(Translated from the French by Tom Sunic)
The end of the world has indeed happened. It did not happen on a specific day, but has spread out over several decades. The world that disappeared was a world where most children knew how to read and write. A world where we admired the heroes rather than the victims. A world where political machines had not turned into the soul grinding machines. A world where we had more role models than rights. A world where one could understand what Pascal had meant when he wrote that entertainments distracted us from living a real human life. A world where the borders safeguarded those who lived their way of life and a life of their own.
Yes, that world had its flaws and sometimes it was a horrible world, but the daily life of great many people was at least regulated by an array of meanings provided by the landmarks. By way of memories, that was a world still familiar to many of us. Some regret its passing. But that world will never come back.
The new world is liquid. Space and time have been abolished. Stripped of its traditional mediation the society has become more and more fluid and more and more segmented, which only facilitates its reification. One lives in it by way of “zapping.” With the virtual disappearance of major collective projects, which were once the carriers of different worldviews, the religion of Self — a Self based on the unrestricted freedom of narcissistic desire, a Self self-generated out of nothing — has resulted in the across the board deterritorialization, which goes now hand in hand with the dissolution of all the landmarks and all the references, thus making the individual more and more malleable, more conditionable, more and more vulnerable, and more and more nomadic. Under the cover of emancipatory “modernization,” “for more than half a century the ideological osmosis has been taking place between the financial right and the multicultural left” (Mathieu Bock-Côté), meshing economic liberalism with societal liberalism, the market system with the fringe elements of culture, all of it due primarily to the mercantile recycling of the ideology of desire and capitalizing on the breakdown of the traditional social forms. The overall objective is the elimination of communities of meanings that refuse to operate according to the logic of the market.

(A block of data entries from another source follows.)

Carbon metabolism is the most basic aspect of life. This map presents an overall view of central carbon metabolism, where the number of carbons is shown for each compound denoted by a circle, excluding a cofactor (CoA, CoM, THF, or THMPT) that is replaced by an asterisk. The map contains carbon utilization pathways of glycolysis (map00010), pentose phosphate pathway (map00030), and citrate cycle (map00020), and six known carbon fixation pathways (map00710 and map00720) as well as some pathways of methane metabolism (map00680). The six carbon fixation pathways are: (1) reductive pentose phosphate cycle (Calvin cycle) in plants and cyanobacteria that perform oxygenic photosynthesis, (2) reductive citrate cycle in photosynthetic green sulfur bacteria and some chemolithoautotrophs, (3) 3-hydroxypropionate bi-cycle in photosynthetic green nonsulfur bacteria, two variants of 4-hydroxybutyrate pathways in Crenarchaeota called (4) hydroxypropionate-hydroxybutyrate cycle and (5) dicarboxylate-hydroxybutyrate cycle, and (6) reductive acetyl-CoA pathway in methanogenic bacteria.

## Glycolysis (Embden-Meyerhof pathway), glucose => pyruvate (module M00001, complete in this genome)
Step 1: alpha-D-Glucose => alpha-D-Glucose 6-phosphate. ATP + alpha-D-Glucose <=> ADP + alpha-D-Glucose 6-phosphate (R01786, EC 2.7.1.2). Catalysed by glucokinase: glk (R0137_03755).
Step 2: alpha-D-Glucose 6-phosphate <=> D-Fructose 6-phosphate (R13199, EC 5.3.1.9). Catalysed by glucose-6-phosphate isomerase: pgi (R0137_10235).
Step 3: D-Fructose 6-phosphate => D-Fructose 1,6-bisphosphate. Reaction R00756 or R05805. No gene of this genome is placed on this step.
Step 4: D-Fructose 1,6-bisphosphate <=> Glycerone phosphate + D-Glyceraldehyde 3-phosphate (R01068, EC 4.1.2.13). Catalysed by fructose-bisphosphate aldolase, class II: fba (R0137_02925).
Step 5: Glycerone phosphate <=> D-Glyceraldehyde 3-phosphate. D-Glyceraldehyde 3-phosphate <=> Glycerone phosphate (R01015, EC 5.3.1.1). Catalysed by triosephosphate isomerase (TIM): tpiA (R0137_05570).
Step 6: D-Glyceraldehyde 3-phosphate <=> 3-Phospho-D-glyceroyl phosphate. Reaction R01061 or R01063. No gene of this genome is placed on this step.
Step 7: 3-Phospho-D-glyceroyl phosphate <=> 3-Phospho-D-glycerate. Reaction R01512. No gene of this genome is placed on this step.
Step 8: 3-Phospho-D-glycerate <=> 2-Phospho-D-glycerate. 2-Phospho-D-glycerate <=> 3-Phospho-D-glycerate (R01518, EC 5.4.2.12). Catalysed by 2,3-bisphosphoglycerate-independent phosphoglycerate mutase: gpmI (R0137_01795).
Step 9: 2-Phospho-D-glycerate <=> Phosphoenolpyruvate. 2-Phospho-D-glycerate <=> Phosphoenolpyruvate + H2O (R00658, EC 4.2.1.11). Catalysed by enolase 1/2/3: eno (R0137_08940).
Step 10: Phosphoenolpyruvate => Pyruvate. ATP + Pyruvate <=> ADP + Phosphoenolpyruvate (R00200, EC 2.7.1.40). Catalysed by pyruvate kinase: pyk (R0137_03125).

## Pentose phosphate pathway, non-oxidative phase, fructose-6P => ribose-5P (module M00007, complete in this genome)
Step 1: D-Fructose 6-phosphate + D-Glyceraldehyde 3-phosphate <=> D-Erythrose 4-phosphate + D-Xylulose 5-phosphate (R01067, EC 2.2.1.1). Catalysed by transketolase: tkt (R0137_02910).
Step 2: D-Erythrose 4-phosphate + D-Fructose 6-phosphate <=> Sedoheptulose 7-phosphate + D-Glyceraldehyde 3-phosphate. Sedoheptulose 7-phosphate + D-Glyceraldehyde 3-phosphate <=> D-Erythrose 4-phosphate + D-Fructose 6-phosphate (R08575, EC 2.2.1.2). Catalysed by transaldolase: tal (R0137_09635).
Step 3: Sedoheptulose 7-phosphate + D-Glyceraldehyde 3-phosphate <=> D-Ribose 5-phosphate + D-Xylulose 5-phosphate (R01641, EC 2.2.1.1). Catalysed by transketolase: tkt.
Step 4: D-Xylulose 5-phosphate <=> D-Ribulose 5-phosphate. D-Ribulose 5-phosphate <=> D-Xylulose 5-phosphate (R01529, EC 5.1.3.1). Catalysed by ribulose-phosphate 3-epimerase: rpe (R0137_16990).
Step 5: D-Ribulose 5-phosphate <=> D-Ribose 5-phosphate. D-Ribose 5-phosphate <=> D-Ribulose 5-phosphate (R01056, EC 5.3.1.6). Catalysed by ribose 5-phosphate isomerase A: rpiA (R0137_02975).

Meanwhile, some real anthropological transformations have taken place. They affect the relationship to our Self, the relationship to Other, the relationship to the body, the relationship to technology. Tomorrow these transformations could rush us forward to the planned merger of the electronics and man’s own living bodies. As soon as greed for profit becomes the sole motivation, at the expense of all others, its performative result is the generalization of the mercantile spirit, which in turn breaks down the citizenry into simple customers. Within this context, “political correctness” is not just a passing and funny fad, but a powerful means to transform the process of thoughts, restrict more and more the common space as a generator of reciprocal obligations, and make it impossible to retrieve the world of the meanings which has by now disappeared.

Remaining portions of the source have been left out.